Budget Travel - easyJet to trial allocated seating




pacer142
Nov 16, 11, 5:15 am
easyJet have announced they are, from March, to trial fully-allocated seating (i.e. legacy-airline-style, not the limited version Ryanair were trialling) on selected routes.

The plan is that normal passengers can pay to select a seat in advance, or pay more for an exit/front row, while easyJet Plus cardholders will get normal seat selection for free but still have to pay for exit/front rows. This is somewhat of a devaluation for the card, which some of us use specifically to get exit row seating...

If you don't pay extra and you don't have a Plus card, you'll just get allocated a random seat, with groups on the same booking allocated seats together so far as possible.

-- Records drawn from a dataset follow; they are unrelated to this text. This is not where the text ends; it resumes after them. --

Pathway: Valine, leucine and isoleucine degradation - Agaricus bisporus var. bisporus H97
KEGG pathway abv00280
Organism: Agaricus bisporus var. bisporus H97 (Eukaryotes > Fungi > Basidiomycetes > Agaricomycetes)
Class: Metabolism > Amino acid metabolism

[Leucine degradation, leucine => acetoacetate + acetyl-CoA (module M00036, complete in this genome)]
1) L-Leucine <=> 4-Methyl-2-oxopentanoate. L-Leucine + 2-Oxoglutarate <=> 4-Methyl-2-oxopentanoate + L-Glutamate (R01090, EC 2.6.1.42). Catalysed by branched-chain amino acid aminotransferase: AGABI2DRAFT_190047 (AGABI2DRAFT190047), AGABI2DRAFT_195528 (AGABI2DRAFT195528).
2) 4-Methyl-2-oxopentanoate + Enzyme N6-(lipoyl)lysine => [Dihydrolipoyllysine-residue (2-methylpropanoyl)transferase] S-(3-methylbutanoyl)dihydrolipoyllysine. 4-Methyl-2-oxopentanoate + Thiamin diphosphate <=> 3-Methyl-1-hydroxybutyl-ThPP + CO2 (R07601, EC 1.2.4.4). Catalysed by 2-oxoisovalerate dehydrogenase E1 component subunit alpha: AGABI2DRAFT_206891 (AGABI2DRAFT206891); 2-oxoisovalerate dehydrogenase E1 component subunit beta: AGABI2DRAFT_63983 (AGABI2DRAFT63983). Then: 3-Methyl-1-hydroxybutyl-ThPP + Enzyme N6-(lipoyl)lysine <=> [Dihydrolipoyllysine-residue (2-methylpropanoyl)transferase] S-(3-methylbutanoyl)dihydrolipoyllysine + Thiamin diphosphate (R07602, EC 1.2.4.4). Catalysed by 2-oxoisovalerate dehydrogenase E1 component subunit alpha: AGABI2DRAFT_206891; 2-oxoisovalerate dehydrogenase E1 component subunit beta: AGABI2DRAFT_63983.
3) [Dihydrolipoyllysine-residue (2-methylpropanoyl)transferase] S-(3-methylbutanoyl)dihydrolipoyllysine => 3-Methylbutanoyl-CoA + Enzyme N6-(dihydrolipoyl)lysine. 3-Methylbutanoyl-CoA + Enzyme N6-(dihydrolipoyl)lysine <=> CoA + [Dihydrolipoyllysine-residue (2-methylpropanoyl)transferase] S-(3-methylbutanoyl)dihydrolipoyllysine (R04097, EC 2.3.1.168). Catalysed by 2-oxoisovalerate dehydrogenase E2 component (dihydrolipoyl transacylase): AGABI2DRAFT_196179 (AGABI2DRAFT196179).
4) Enzyme N6-(dihydrolipoyl)lysine => Enzyme N6-(lipoyl)lysine. Enzyme N6-(dihydrolipoyl)lysine + NAD+ <=> Enzyme N6-(lipoyl)lysine + NADH + H+ (R07618, EC 1.8.1.4). Catalysed by dihydrolipoyl dehydrogenase: AGABI2DRAFT_193748 (AGABI2DRAFT193748).
5) From the product of step 3: 3-Methylbutanoyl-CoA => 3-Methylcrotonyl-CoA. 3-Methylbutanoyl-CoA + FAD <=> 3-Methylcrotonyl-CoA + FADH2 (R04095, EC 1.3.8.4, 1.3.8.7). Catalysed by acyl-CoA dehydrogenase: AGABI2DRAFT_191688 (AGABI2DRAFT191688); isovaleryl-CoA dehydrogenase: AGABI2DRAFT_190404 (AGABI2DRAFT190404).
6) 3-Methylcrotonyl-CoA => 3-Methylglutaconyl-CoA. ATP + 3-Methylcrotonyl-CoA + HCO3- <=> ADP + Orthophosphate + 3-Methylglutaconyl-CoA (R04138, EC 6.4.1.4). Catalysed by 3-methylcrotonyl-CoA carboxylase alpha subunit: AGABI2DRAFT_213547 (AGABI2DRAFT213547); 3-methylcrotonyl-CoA carboxylase beta subunit: AGABI2DRAFT_211987 (AGABI2DRAFT211987).
7) 3-Methylglutaconyl-CoA <=> (S)-3-Hydroxy-3-methylglutaryl-CoA. (S)-3-Hydroxy-3-methylglutaryl-CoA <=> 3-Methylglutaconyl-CoA + H2O (R02085, EC 4.2.1.18). Catalysed by methylglutaconyl-CoA hydratase: AGABI2DRAFT_192096 (AGABI2DRAFT192096).
8) (S)-3-Hydroxy-3-methylglutaryl-CoA => Acetoacetate. (S)-3-Hydroxy-3-methylglutaryl-CoA <=> Acetyl-CoA + Acetoacetate (R01360, EC 4.1.3.4). Catalysed by hydroxymethylglutaryl-CoA lyase: AGABI2DRAFT_194967 (AGABI2DRAFT194967).

[Further reactions]
  3-Methyl-2-oxobutanoic acid + Thiamin diphosphate => 2-Methyl-1-hydroxypropyl-ThPP. 3-Methyl-2-oxobutanoic acid + Thiamin diphosphate <=> 2-Methyl-1-hydroxypropyl-ThPP + CO2 (R07599, EC 1.2.4.4). Catalysed by 2-oxoisovalerate dehydrogenase E1 component subunit alpha: AGABI2DRAFT_206891; 2-oxoisovalerate dehydrogenase E1 component subunit beta: AGABI2DRAFT_63983.
  2-Methyl-1-hydroxypropyl-ThPP + Enzyme N6-(lipoyl)lysine <=> [Dihydrolipoyllysine-residue (2-methylpropanoyl)transferase] S-(2-methylpropanoyl)dihydrolipoyllysine + Thiamin diphosphate (R07600, EC 1.2.4.4). Catalysed by 2-oxoisovalerate dehydrogenase E1 component subunit alpha: AGABI2DRAFT_206891; 2-oxoisovalerate dehydrogenase E1 component subunit beta: AGABI2DRAFT_63983.
  (S)-3-Methyl-2-oxopentanoic acid + Thiamin diphosphate => 2-Methyl-1-hydroxybutyl-ThPP. (S)-3-Methyl-2-oxopentanoic acid + Thiamin diphosphate <=> 2-Methyl-1-hydroxybutyl-ThPP + CO2 (R07603, EC 1.2.4.4). Catalysed by 2-oxoisovalerate dehydrogenase E1 component subunit alpha: AGABI2DRAFT_206891; 2-oxoisovalerate dehydrogenase E1 component subunit beta: AGABI2DRAFT_63983.
  Enzyme N6-(lipoyl)lysine + 2-Methyl-1-hydroxybutyl-ThPP => [Dihydrolipoyllysine-residue (2-methylpropanoyl)transferase] S-(2-methylbutanoyl)dihydrolipoyllysine + Thiamin diphosphate. 2-Methyl-1-hydroxybutyl-ThPP + Enzyme N6-(lipoyl)lysine <=> [Dihydrolipoyllysine-residue (2-methylpropanoyl)transferase] S-(2-methylbutanoyl)dihydrolipoyllysine + Thiamin diphosphate (R07604, EC 1.2.4.4). Catalysed by 2-oxoisovalerate dehydrogenase E1 component subunit alpha: AGABI2DRAFT_206891; 2-oxoisovalerate dehydrogenase E1 component subunit beta: AGABI2DRAFT_63983.
  [Dihydrolipoyllysine-residue (2-methylpropanoyl)transferase] S-(2-methylbutanoyl)dihydrolipoyllysine => (S)-2-Methylbutanoyl-CoA + Enzyme N6-(dihydrolipoyl)lysine. (S)-2-Methylbutanoyl-CoA + Enzyme N6-(dihydrolipoyl)lysine <=> CoA + [Dihydrolipoyllysine-residue (2-methylpropanoyl)transferase] S-(2-methylbutanoyl)dihydrolipoyllysine (R03174, EC 2.3.1.168). Catalysed by 2-oxoisovalerate dehydrogenase E2 component (dihydrolipoyl transacylase): AGABI2DRAFT_196179.
  (S)-2-Methylbutanoyl-CoA => 2-Methylbut-2-enoyl-CoA. (S)-2-Methylbutanoyl-CoA + Acceptor <=> 2-Methylbut-2-enoyl-CoA + Reduced acceptor (R03172, EC 1.3.8.5, 1.3.8.7). Catalysed by acyl-CoA dehydrogenase: AGABI2DRAFT_191688; short-chain 2-methylacyl-CoA dehydrogenase: AGABI2DRAFT_191649 (AGABI2DRAFT191649).
  2-Methylbut-2-enoyl-CoA => (2S,3S)-3-Hydroxy-2-methylbutanoyl-CoA. (2S,3S)-3-Hydroxy-2-methylbutanoyl-CoA <=> 2-Methylbut-2-enoyl-CoA + H2O (R04204, EC 4.2.1.17). Catalysed by enoyl-CoA hydratase: AGABI2DRAFT_192491 (AGABI2DRAFT192491).
  2-Methylacetoacetyl-CoA => Propanoyl-CoA + Acetyl-CoA. Propanoyl-CoA + Acetyl-CoA <=> CoA + 2-Methylacetoacetyl-CoA (R00927, EC 2.3.1.16). Catalysed by acetyl-CoA acyltransferase 1: AGABI2DRAFT_193507 (AGABI2DRAFT193507), AGABI2DRAFT_239518 (AGABI2DRAFT239518), AGABI2DRAFT_175902 (AGABI2DRAFT175902).
  Acetyl-CoA <=> Acetoacetyl-CoA. 2 Acetyl-CoA <=> CoA + Acetoacetyl-CoA (R00238, EC 2.3.1.16, 2.3.1.9). Catalysed by acetyl-CoA C-acetyltransferase: AGABI2DRAFT_191802 (AGABI2DRAFT191802); acetyl-CoA acyltransferase 1: AGABI2DRAFT_193507, AGABI2DRAFT_239518, AGABI2DRAFT_175902.
  Acetyl-CoA + Acetoacetyl-CoA => (S)-3-Hydroxy-3-methylglutaryl-CoA. (S)-3-Hydroxy-3-methylglutaryl-CoA + CoA <=> Acetyl-CoA + H2O + Acetoacetyl-CoA (R01978, EC 2.3.3.10). Catalysed by hydroxymethylglutaryl-CoA synthase: AGABI2DRAFT_193269 (AGABI2DRAFT193269).
  [Dihydrolipoyllysine-residue (2-methylpropanoyl)transferase] S-(2-methylpropanoyl)dihydrolipoyllysine => 2-Methylpropanoyl-CoA + Enzyme N6-(dihydrolipoyl)lysine. 2-Methylpropanoyl-CoA + Enzyme N6-(dihydrolipoyl)lysine <=> CoA + [Dihydrolipoyllysine-residue (2-methylpropanoyl)transferase] S-(2-methylpropanoyl)dihydrolipoyllysine (R02662, EC 2.3.1.168). Catalysed by 2-oxoisovalerate dehydrogenase E2 component (dihydrolipoyl transacylase): AGABI2DRAFT_196179.
  2-Methylpropanoyl-CoA => 2-Methylprop-2-enoyl-CoA. 2-Methylpropanoyl-CoA + Acceptor <=> 2-Methylprop-2-enoyl-CoA + Reduced acceptor (R02661, EC 1.3.8.5, 1.3.8.7). Catalysed by acyl-CoA dehydrogenase: AGABI2DRAFT_191688; short-chain 2-methylacyl-CoA dehydrogenase: AGABI2DRAFT_191649.
  2-Methylprop-2-enoyl-CoA => (S)-3-Hydroxyisobutyryl-CoA. 2-Methylprop-2-enoyl-CoA + H2O <=> (S)-3-Hydroxyisobutyryl-CoA (R04224, EC 4.2.1.17). Catalysed by enoyl-CoA hydratase: AGABI2DRAFT_192491.
  (S)-3-Hydroxyisobutyryl-CoA => (S)-3-Hydroxyisobutyrate. (S)-3-Hydroxyisobutyryl-CoA + H2O <=> CoA + (S)-3-Hydroxyisobutyrate (R05064, EC 3.1.2.4). Catalysed by 3-hydroxyisobutyryl-CoA hydrolase: AGABI2DRAFT_133832 (AGABI2DRAFT133832).
  (S)-3-Hydroxyisobutyrate <=> (S)-Methylmalonate semialdehyde. (S)-3-Hydroxyisobutyrate + NAD+ <=> (S)-Methylmalonate semialdehyde + NADH + H+ (R05066, EC 1.1.1.31). Catalysed by 3-hydroxyisobutyrate dehydrogenase: AGABI2DRAFT_190642 (AGABI2DRAFT190642); 3-hydroxyisobutyrate/3-hydroxypropionate dehydrogenase: AGABI2DRAFT_196100 (AGABI2DRAFT196100).
  (S)-Methylmalonate semialdehyde => Methylmalonate. (S)-Methylmalonate semialdehyde + NAD+ + H2O <=> Methylmalonate + NADH + H+ (R03869, EC 1.2.1.3). Catalysed by aldehyde dehydrogenase (NAD+): AGABI2DRAFT_73831 (AGABI2DRAFT73831), AGABI2DRAFT_196116 (AGABI2DRAFT196116), AGABI2DRAFT_71215 (AGABI2DRAFT71215), AGABI2DRAFT_196129 (AGABI2DRAFT196129), AGABI2DRAFT_123293 (AGABI2DRAFT123293), AGABI2DRAFT_181641 (AGABI2DRAFT181641), AGABI2DRAFT_212840 (AGABI2DRAFT212840), AGABI2DRAFT_196132 (AGABI2DRAFT196132), AGABI2DRAFT_135276 (AGABI2DRAFT135276), AGABI2DRAFT_195248 (AGABI2DRAFT195248), AGABI2DRAFT_188299 (AGABI2DRAFT188299), AGABI2DRAFT_79306 (AGABI2DRAFT79306), AGABI2DRAFT_148348 (AGABI2DRAFT148348), AGABI2DRAFT_73468 (AGABI2DRAFT73468); aldehyde dehydrogenase family 7 member A1: AGABI2DRAFT_194900 (AGABI2DRAFT194900).
  3-Methylcrotonyl-CoA <=> 3-Hydroxyisovaleryl-CoA. 3-Hydroxyisovaleryl-CoA <=> 3-Methylcrotonyl-CoA + H2O (R04137, EC 4.2.1.17). Catalysed by enoyl-CoA hydratase: AGABI2DRAFT_192491.
  Acetoacetate <=> Acetoacetyl-CoA. Succinyl-CoA + Acetoacetate <=> Succinate + Acetoacetyl-CoA (R00410, EC 2.8.3.5). Catalysed by 3-oxoacid CoA-transferase: AGABI2DRAFT_134289 (AGABI2DRAFT134289).
  Acetoacetate => Acetoacetyl-CoA. ATP + Acetoacetate + CoA <=> AMP + Diphosphate + Acetoacetyl-CoA (R01357, EC 6.2.1.16). Catalysed by acetoacetyl-CoA synthetase: AGABI2DRAFT_185094 (AGABI2DRAFT185094), AGABI2DRAFT_219795 (AGABI2DRAFT219795).
  L-Valine <=> 3-Methyl-2-oxobutanoic acid. L-Valine + 2-Oxoglutarate <=> 3-Methyl-2-oxobutanoic acid + L-Glutamate (R01214, EC 2.6.1.42). Catalysed by branched-chain amino acid aminotransferase: AGABI2DRAFT_190047, AGABI2DRAFT_195528.
  2-Methyl-3-oxopropanoate => Propanoyl-CoA. 2-Methyl-3-oxopropanoate + CoA + NAD+ <=> Propanoyl-CoA + CO2 + NADH + H+ (R00922, EC 1.2.1.27). Catalysed by malonate-semialdehyde dehydrogenase (acetylating) / methylmalonate-semialdehyde dehydrogenase: AGABI2DRAFT_189895 (AGABI2DRAFT189895).
  L-Isoleucine <=> (S)-3-Methyl-2-oxopentanoic acid. L-Isoleucine + 2-Oxoglutarate <=> (S)-3-Methyl-2-oxopentanoic acid + L-Glutamate (R02199, EC 2.6.1.42). Catalysed by branched-chain amino acid aminotransferase: AGABI2DRAFT_190047, AGABI2DRAFT_195528.

[Modules complete in this genome]
  Leucine degradation, leucine => acetoacetate + acetyl-CoA (M00036)
Arachidonic acid metabolism in Neisseria meningitidis serogroup B (strain MC58)
Subsystem of Path2Models BMID000000140712, a genome-scale metabolic model of Neisseria meningitidis serogroup B (strain MC58). It holds 4 reactions and 4 genes.
The model assigns no subsystems; reactions are grouped by the KEGG pathway of their KEGG reaction. Arrows are two-way because the pipeline did not curate directions.

1. Glutathione: 15-HPETE oxidoreductase (MNXR17089_i), EC 1.11.1.9
   15(S)-HPETE(1-) + 2 glutathione <=> glutathione disulfide(2-) + H2O + 15(S)-HETE(1-)  (intracellular)
   Genes: NMB1621
   KEGG R07035

2. Glutathione: 5-HPETE oxidoreductase (MNXR60350_i), EC 1.11.1.9
   2 glutathione + 5(S)-HPTE <=> glutathione disulfide(2-) + H2O + 5-hydroxy-6E,8Z,11Z,14Z-icosatetraenoate  (intracellular)
   Genes: NMB1621
   KEGG R07034

3. Phosphatidylcholine 2-acylhydrolase (MNXR48431_i), EC 3.1.1.4
   arachidonate + 1-acylglycerophosphocholine <=> a 1,2-diacyl-sn-glycero-3-phosphocholine + H2O  (intracellular)
   Genes: NMB0464
   KEGG R01317

4. (5-Glutamyl)-peptide:amino-acid 5-glutamyltransferase (MNXR59551_i), EC 2.3.2.2
   H(+) + an L-amino acid + leukotriene C4 <=> 5-L-glutamyl amino acid + leukotriene D4  (intracellular)
   Genes: NMB1057 or MetaCyc_GHGG_1094_MONOMER
   KEGG R03867
Fatty Acid Degradation in Elusimicrobium minutum Pei191
Subsystem of EMBL GEMs Elusimicrobium minutum Pei191, a genome-scale metabolic model of Elusimicrobium minutum Pei191. It holds 3 reactions and 2 genes.
The model file names no subsystems; reactions are grouped by the subsystem or pathway that their identifiers have in BiGG, VMH, KEGG or MetaCyc.

reaction | equation | compartment | EC | gene rule | PMID
ACOAD1: Acyl-CoA dehydrogenase (butanoyl-CoA) | Crotonoyl-CoA + H+ + NADH → Butanoyl-CoA + NAD+ | cytosol | 1.3.99.2 | WP_012415649.1 | -
ACOAD2: Acyl-CoA dehydrogenase (hexanoyl-CoA) | H+ + Trans-Hex-2-enoyl-CoA + NADH → Hexanoyl-CoA (n-C6:0CoA) + NAD+ | cytosol | 1.3.1.44 | WP_012415649.1 | -
FACOAL140: Fatty acid  CoA ligase  tetradecanoate | ATP + CoA + Tetradecanoate (n-C14:0) → AMP + Diphosphate + Tetradecanoyl-CoA (n-C14:0CoA) | cytosol | - | WP_012415402.1 | -
Fatty acid elongation in Lactobacillus johnsonii FI9785
Subsystem of Lactobacillus johnsonii FI9785 (Tjmoutinho/Lactobacillus), a genome-scale metabolic model of Lactobacillus johnsonii FI9785. It holds 6 reactions and 1 gene.
The model file names no subsystems; reactions are grouped by the subsystem or pathway that their identifiers have in BiGG, VMH, KEGG or MetaCyc.

reaction | equation | compartment | EC | gene rule | PMID
rxn03248_c: Hexanoyl-CoA:acetyl-CoA C-acyltransferase | Acetyl-CoA + Hexanoyl-CoA ⇌ CoA + 3-Oxooctanoyl-CoA | cytosol | 2.3.1.16 | 633699_._4_._peg_._1328 | -
rxn02680_c: Octanoyl-CoA:acetyl-CoA C-acyltransferase | Acetyl-CoA + Octanoyl-CoA ⇌ CoA + 3-Oxodecanoyl-CoA | cytosol | 2.3.1.16 | 633699_._4_._peg_._1328 | -
rxn02804_c: myristoyl-CoA:acetylCoA C-myristoyltransferase | Acetyl-CoA + Myristoyl-CoA ⇌ CoA + 3-Oxopalmitoyl-CoA | cytosol | 2.3.1.155, 2.3.1.16 | 633699_._4_._peg_._1328 | -
rxn03243_c: Decanoyl-CoA:acetyl-CoA C-acyltransferase | Acetyl-CoA + Decanoyl-CoA ⇌ CoA + 3-Oxododecanoyl-CoA | cytosol | 2.3.1.16 | 633699_._4_._peg_._1328 | -
rxn00874_c: butanoyl-CoA:acetyl-CoA C-butanoyltransferase | Acetyl-CoA + Butyryl-CoA ⇌ CoA + 3-Oxohexanoyl-CoA | cytosol | 2.3.1.16, 2.3.1.9 | 633699_._4_._peg_._1328 or 633699_._4_._peg_._1328 | -
rxn06510_c: Lauroyl-CoA:acetyl-CoA C-acyltransferase | Acetyl-CoA + Lauroyl-CoA ⇌ CoA + 3-Oxotetradecanoyl-CoA | cytosol | 2.3.1.16 | 633699_._4_._peg_._1328 | -
Organism: Saccharomyces cerevisiae S288C
Source: YMDB

Proteins:
Probable 1-acyl-sn-glycerol-3-phosphate acyltransferase (SLC1, YDL052C, P33333); Glycerol-3-phosphate O-acyltransferase 1 (GPT1, YBL011W, P32784); Glycerol-3-phosphate O-acyltransferase 2 (GPT2, YKR067W, P36148); Lysophospholipid acyltransferase (ALE1, YOR175C, Q08548); CDP-diacylglycerol--glycerol-3-phosphate 3-phosphatidyltransferase (PGS1, YCL004W, P25578); Phosphatidate cytidylyltransferase (CDS1, YBR029C, P38221); Cardiolipin synthase (CRD1, YDL142C, Q07560); Lipase 5 (TGL5, YOR081C, Q12043); Lipase 4 (TGL4, YKR089C, P36165); Phosphatidylglycerophosphatase GEP4, mitochondrial (GEP4, YHR100C, P38812); Taz1p (N1NWI7); Cld1p (N1P9W4); Mitochondrial distribution and morphology protein 35 (MDM35, YKL053C-A, O60200); Mitochondrial distribution and morphology protein 10 (MDM10, YAL010C, P18409); Maintenance of mitochondrial morphology protein 1 (MMM1, YLL006W, P41800); Mitochondrial distribution and morphology protein 34 (MDM34, YGL219C, P53083); Phosphatidate cytidylyltransferase, mitochondrial (TAM41, YGR046W, P53230); Protein UPS1, mitochondrial (UPS1, YLR193C, Q05776); Lysophosphatidic acid:oleoyl-CoA acyltransferase 1 (LOA1, YPR139C, Q06508); Mitochondrial distribution and morphology protein 12 (MDM12, YOL009C, Q92328)

Metabolites:
Coenzyme A; Glycerol 3-phosphate; Pyrophosphate; LPA(16:0/0:0); Cytidine triphosphate; Palmityl-CoA; Dihydroxyacetone phosphate; Cytidine monophosphate; NADPH; NADP; hexadec-2-enoyl-CoA; palmitoyl-CoA; hydron; water; phosphate; PA(16:0/16:1(9Z)); CL(10:0/15:1(9Z)/18:1(11Z)/27:1(9Z)); 1-MLCL(0:0/16:0/16:0/16:0); 2-MLCL(16:0/16:0/16:0/0:0); CDP-DG(10:0/15:1(9Z)); CDP-DG(18:1(11Z)/27:1(9Z)); PA(10:0/15:1(9Z)); PGP(16:0/16:0); PG(16:0/16:0); Glycerone phosphate

Reactions of these enzymes among the pathway's metabolites:
1. PA(10:0/15:1(9Z)) + Hydrogen Ion + Cytidine triphosphate => Pyrophosphate + CDP-DG(10:0/15:1(9Z)); enzyme: Phosphatidate cytidylyltransferase (CDS1), Phosphatidate cytidylyltransferase, mitochondrial (TAM41)
2. CDP-DG(10:0/15:1(9Z)) + Glycerol 3-phosphate => PGP(16:0/16:0) + Hydrogen Ion + Cytidine monophosphate; enzyme: CDP-diacylglycerol--glycerol-3-phosphate 3-phosphatidyltransferase (PGS1)
3. PGP(16:0/16:0) + water => phosphate + PG(16:0/16:0); enzyme: Phosphatidylglycerophosphatase GEP4, mitochondrial (GEP4)
4. PG(16:0/16:0) + CDP-DG(18:1(11Z)/27:1(9Z)) => Cytidine monophosphate + Hydrogen Ion + CL(10:0/15:1(9Z)/18:1(11Z)/27:1(9Z)); enzyme: Cardiolipin synthase (CRD1)
5. CL(10:0/15:1(9Z)/18:1(11Z)/27:1(9Z)) => 1-MLCL(0:0/16:0/16:0/16:0); enzyme: Cld1p (N1P9W4)
6. 2-MLCL(16:0/16:0/16:0/0:0) => CL(10:0/15:1(9Z)/18:1(11Z)/27:1(9Z)); enzyme: Taz1p (N1NWI7)

Pathway: Cardiolipin Biosynthesis CL(10:0/15:1(9Z)/18:1(11Z)/27:1(9Z)) (PW005107)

Good or bad? I'm undecided - I certainly might consider giving up my easyJet Plus card and just taking random seat allocations if I can't have any sort of "subscription" to the exit rows... I wouldn't mind if the seat pitch wasn't so tight in normal rows (29" if I recall).

Neil


stut
Nov 16, 11, 8:17 am
Good move, I think. It's the boarding gate scrum that I dislike most about easyJet - this would almost take it back to the good old days of Go (who provided a great number of U2's planes and STN routes at the time!)

pacer142
Nov 16, 11, 9:06 am
I suggested to them they should have two levels of "membership" card - easyJet Plus would be about £100 as at present and would offer free selection of any seat except exit/front row plus the current benefits, while you could have something like "easyJet Gold" that was say £150 or so and would offer free selection of any seat including those rows.

Or, I suppose, they could bring in a "true" FF scheme, which might have a tier that gives you them for free, as many do on other airlines.

I would be interested in either approach (it would, after all, increase my chances of getting those seats), but if the only way to get the exit row is to pay a one-off fee that will cost me too much (flying 2x weekly) to be worth it, particularly given that on the Airbus you only get a couple of inches extra rather than the double-legroom "superseat" on the old 737s, so I might just give up on easyJet Plus and risk a middle seat.

Neil


pacer142
Nov 16, 11, 9:10 am
(to be fair, middle doesn't overly bother *me* - but it might bother those either side of me, as while not particularly fat I'm fairly broad shouldered).